European Commission invests $31 million in Symbian Foundation
The Artemis Joint Technology Initiative, a public-private partnership bringing together the European Commission, member states and industrial association Artemisia, will invest €22 million ($30.8 million U.S.) into the struggling Symbian Foundation, the nonprofit initiative charged with overseeing the Symbian smartphone platform. Identifying the Symbian platform as a technology vital to the growth of Euro-centric mobile software development, the Artemis JTI will fund the launch of the Symberose consortium--short for "Symbian--the Embedded Operating System for Europe," the initiative will be led by the Symbian Foundation and brings together 24 organizations from eight European countries, spanning mobile device manufacturers, hardware and service integration service providers, consumer electronics companies, mobile network operators, application developers, universities and research institutions.
"Broadly speaking, the proposed advances to the Symbian platform will focus on radically improving the basis for new device creation on Symbian," writes Symbian Foundation technology manager Richard Collins on the organization's blog. "Additional work will concentrate on a set of core platform enablers that will support the types of mobile services that will be most prevalent in the near future." Collins adds the Symberose initiative will emphasize concepts like cloud computing and multi-core processing. "A further key development area to be addressed relates to future mobile platforms and embedded devices," Collins states. "New opportunities will arise from the principle that all mobile, Internet-connected devices share a number of common requirements on their underlying software system. The Symbian platform is in a strong position to benefit in this emerging world of embedded devices by supporting new types of hardware."

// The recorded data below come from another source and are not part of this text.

Pathway: Glyoxylate and dicarboxylate metabolism - Arthrobacter sp. PGP41
KEGG pathway arth00630
Organism: Arthrobacter sp. PGP41 (Prokaryotes > Bacteria > Actinomycetota > Arthrobacter)
Class: Metabolism > Carbohydrate metabolism

Glyoxylate cycle (module M00012, partly present):
(1) Acetyl-CoA + Oxaloacetate <=> Citrate. Citrate + CoA <=> Acetyl-CoA + H2O + Oxaloacetate (R00351, EC 2.3.3.1, 2.3.3.5). Catalysed by citrate synthase: C3B78_13530; 2-methylcitrate synthase: C3B78_07235.
(2) Citrate <=> cis-Aconitate. Citrate <=> cis-Aconitate + H2O (R01325, EC 4.2.1.3). Catalysed by aconitate hydratase A / 2-methylisocitrate dehydratase: acnA (C3B78_07800).
(3) cis-Aconitate <=> Isocitrate. Isocitrate <=> cis-Aconitate + H2O (R01900, EC 4.2.1.3). Catalysed by aconitate hydratase A / 2-methylisocitrate dehydratase: acnA.
(4) Isocitrate => Glyoxylate. Isocitrate <=> Succinate + Glyoxylate (R00479, EC 4.1.3.1). Catalysed by isocitrate/methylisocitrate lyase: C3B78_02870.
(5) Acetyl-CoA + Glyoxylate => (S)-Malate. Reaction R00472 or R00473 then R10612. No gene of this genome is placed on this step.
(6) (S)-Malate <=> Oxaloacetate. Reaction R00342. No gene of this genome is placed on this step.

Further reactions:
  Acetyl-CoA => Acetoacetyl-CoA. 2 Acetyl-CoA <=> CoA + Acetoacetyl-CoA (R00238, EC 2.3.1.9). Catalysed by acetyl-CoA C-acetyltransferase: C3B78_02505, C3B78_08565, C3B78_09940, C3B78_10095, C3B78_14300.
  Propanoyl-CoA => (S)-Methylmalonyl-CoA. ATP + Propanoyl-CoA + HCO3- <=> ADP + Orthophosphate + (S)-Methylmalonyl-CoA (R01859, EC 6.4.1.3). Catalysed by acetyl-CoA/propionyl-CoA/long-chain acyl-CoA carboxylase, biotin carboxylase, biotin carboxyl carrier protein: C3B78_00840, C3B78_06115; propionyl-CoA/long-chain acyl-CoA carboxylase carboxyl transferase subunit: C3B78_06155.
  2-Phosphoglycolate => Glycolate. 2-Phosphoglycolate + H2O <=> Glycolate + Orthophosphate (R01334, EC 3.1.3.18). Catalysed by phosphoglycolate phosphatase: C3B78_09575, C3B78_09790.
  Glycolate + Oxygen <=> Glyoxylate + Hydrogen peroxide (R00475, EC 1.1.3.15). Catalysed by glycolate dehydrogenase FAD-linked subunit: C3B78_03525, C3B78_15745.
  Hydrogen peroxide => Oxygen. 2 Hydrogen peroxide <=> Oxygen + 2 H2O (R00009, EC 1.11.1.6). Catalysed by catalase: C3B78_14705.
  Glyoxylate + L-Glutamate => 2-Oxoglutarate + Glycine. Glycine + 2-Oxoglutarate <=> Glyoxylate + L-Glutamate (R00372, EC 2.6.1.-). Catalysed by 2-aminoadipate transaminase: C3B78_18980.
  Glyoxylate => Glycine. L-Alanine + Glyoxylate <=> Pyruvate + Glycine (R00369, EC 2.6.1.-). Catalysed by 2-aminoadipate transaminase: C3B78_18980.
  Glycine => L-Serine. 5,10-Methylenetetrahydrofolate + Glycine + H2O <=> Tetrahydrofolate + L-Serine (R00945, EC 2.1.2.1). Catalysed by glycine hydroxymethyltransferase: C3B78_00735, C3B78_05475, C3B78_17085.
  Glycine => Ammonia. Glycine + Tetrahydrofolate + NAD+ <=> 5,10-Methylenetetrahydrofolate + Ammonia + CO2 + NADH + H+ (R01221, EC 1.4.1.27). Catalysed by glycine cleavage system P protein (glycine dehydrogenase): gcvP (C3B78_03700), gcvP (C3B78_17100); dihydrolipoyl dehydrogenase: lpdA (C3B78_07650); glycine cleavage system T protein (aminomethyltransferase): gcvT (C3B78_03705), gcvT (C3B78_17095); glycine cleavage system H protein: gcvH (C3B78_07325), gcvH (C3B78_17090).
  Glyoxylate => 2-Hydroxy-3-oxopropanoate. 2 Glyoxylate <=> 2-Hydroxy-3-oxopropanoate + CO2 (R00013, EC 4.1.1.47). Catalysed by tartronate-semialdehyde synthase: gcl (C3B78_17775).
  2-Oxoglutarate + Glyoxylate => 2-Hydroxy-3-oxoadipate. 2-Hydroxy-3-oxoadipate + CO2 <=> 2-Oxoglutarate + Glyoxylate (R00474, EC 2.2.1.5). Catalysed by multifunctional 2-oxoglutarate metabolism enzyme: kgd (C3B78_12750).
  Glycolate => Glyoxylate. Glycolate + Acceptor <=> Glyoxylate + Reduced acceptor (R00476, EC 1.1.99.14). Catalysed by glycolate dehydrogenase FAD-linked subunit: C3B78_03525, C3B78_15745.
  L-Glutamate => L-Glutamine. ATP + L-Glutamate + Ammonia <=> ADP + Orthophosphate + L-Glutamine (R00253, EC 6.3.1.2). Catalysed by glutamine synthetase: glnA (C3B78_07570), glnA (C3B78_07590).
  Hydroxypyruvate <=> 2-Hydroxy-3-oxopropanoate (R01394, EC 5.3.1.22). Catalysed by hydroxypyruvate isomerase: C3B78_09460, C3B78_17765.
  D-Glycerate <=> 2-Hydroxy-3-oxopropanoate. D-Glycerate + NAD+ <=> 2-Hydroxy-3-oxopropanoate + NADH + H+ (R01745, EC 1.1.1.60). Catalysed by 2-hydroxy-3-oxopropionate reductase: C3B78_08295, C3B78_17290, C3B78_17770.
  D-Glycerate <=> 2-Hydroxy-3-oxopropanoate. D-Glycerate + NADP+ <=> 2-Hydroxy-3-oxopropanoate + NADPH + H+ (R01747, EC 1.1.1.60). Catalysed by 2-hydroxy-3-oxopropionate reductase: C3B78_08295, C3B78_17290, C3B78_17770.
  D-Glycerate => 2-Phospho-D-glycerate. D-Glycerate + ATP <=> 2-Phospho-D-glycerate + ADP (R08572, EC 2.7.1.165). Catalysed by glycerate 2-kinase: C3B78_00970, C3B78_17780.
  Acetate => Acetyl-CoA. ATP + Acetate + CoA <=> AMP + Diphosphate + Acetyl-CoA (R00235, EC 6.2.1.1). Catalysed by acetyl-CoA synthetase: acs (C3B78_16540).
  4-Hydroxy-2-oxoglutarate <=> Pyruvate + Glyoxylate (R00470, EC 4.1.3.42). Catalysed by 2-dehydro-3-deoxyphosphogluconate aldolase / (4S)-4-hydroxy-2-oxoglutarate aldolase: C3B78_00665, C3B78_01750, C3B78_09185.
  N-Formylderivatives => Formate. 10-Formyltetrahydrofolate + H2O <=> Formate + Tetrahydrofolate (R00944, EC 3.5.1.10). Catalysed by formyltetrahydrofolate deformylase: purU (C3B78_00705), purU (C3B78_00865), purU (C3B78_05470), purU (C3B78_17060).
  meso-Tartaric acid <=> 2-Hydroxy-3-oxosuccinate. meso-Tartaric acid + NAD+ <=> 2-Hydroxy-3-oxosuccinate + NADH + H+ (R02545, EC 1.1.1.93). Catalysed by tartrate dehydrogenase/decarboxylase / D-malate dehydrogenase: C3B78_08375, C3B78_09350.
  (R,R)-Tartaric acid <=> 2-Hydroxy-3-oxosuccinate. (R,R)-Tartaric acid + NAD+ <=> 2-Hydroxy-3-oxosuccinate + NADH + H+ (R06180, EC 1.1.1.93). Catalysed by tartrate dehydrogenase/decarboxylase / D-malate dehydrogenase: C3B78_08375, C3B78_09350.

Other genes on the map:
  C3B78_02865: malate synthase
  aceB (C3B78_15755): malate synthase
  C3B78_16740: malate synthase

Modules complete in this genome:
  Glycine cleavage system (M00621)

The investment follows recent news the Symbian Foundation would be forced to wind down operations in the face of recent member defections and declining funds. Citing sources close to the organization, The Register reported late last month that Tim Holbrow--named executive director following the sudden resignation of longtime head Lee Williams--has been asked to shutter operations over the next six months, with Foundation employees receiving redundancy package offers. The Symbian Foundation would not confirm or deny those reports, but stated its board is reviewing strategy. "The future business strategy for the Symbian Foundation is still under review by the board," the group said in late October. "As no decisions have been made, we will not be offering further comment."
Symbian retains its crown as the leading smartphone OS worldwide, controlling 41.2 percent of the global market according to data published in mid-August by research firm Gartner. It was just a year ago that Symbian-based devices represented 51 percent of the market, however--faced with mounting competition from Apple's (NASDAQ:AAPL) iOS and Google's Android, the platform has struggled to attract both consumer and developer interest. In recent weeks, both Sony Ericsson and Samsung Electronics have stated they will longer manufacture Symbian-based devices. Nokia (NYSE:NOK), Symbian's largest remaining handset advocate, has said it will embrace the Qt cross-platform development environment as its sole application creation framework--moving forward, developers who build apps in Qt will be able to deploy their software across devices running both the Symbian and MeeGo operating systems.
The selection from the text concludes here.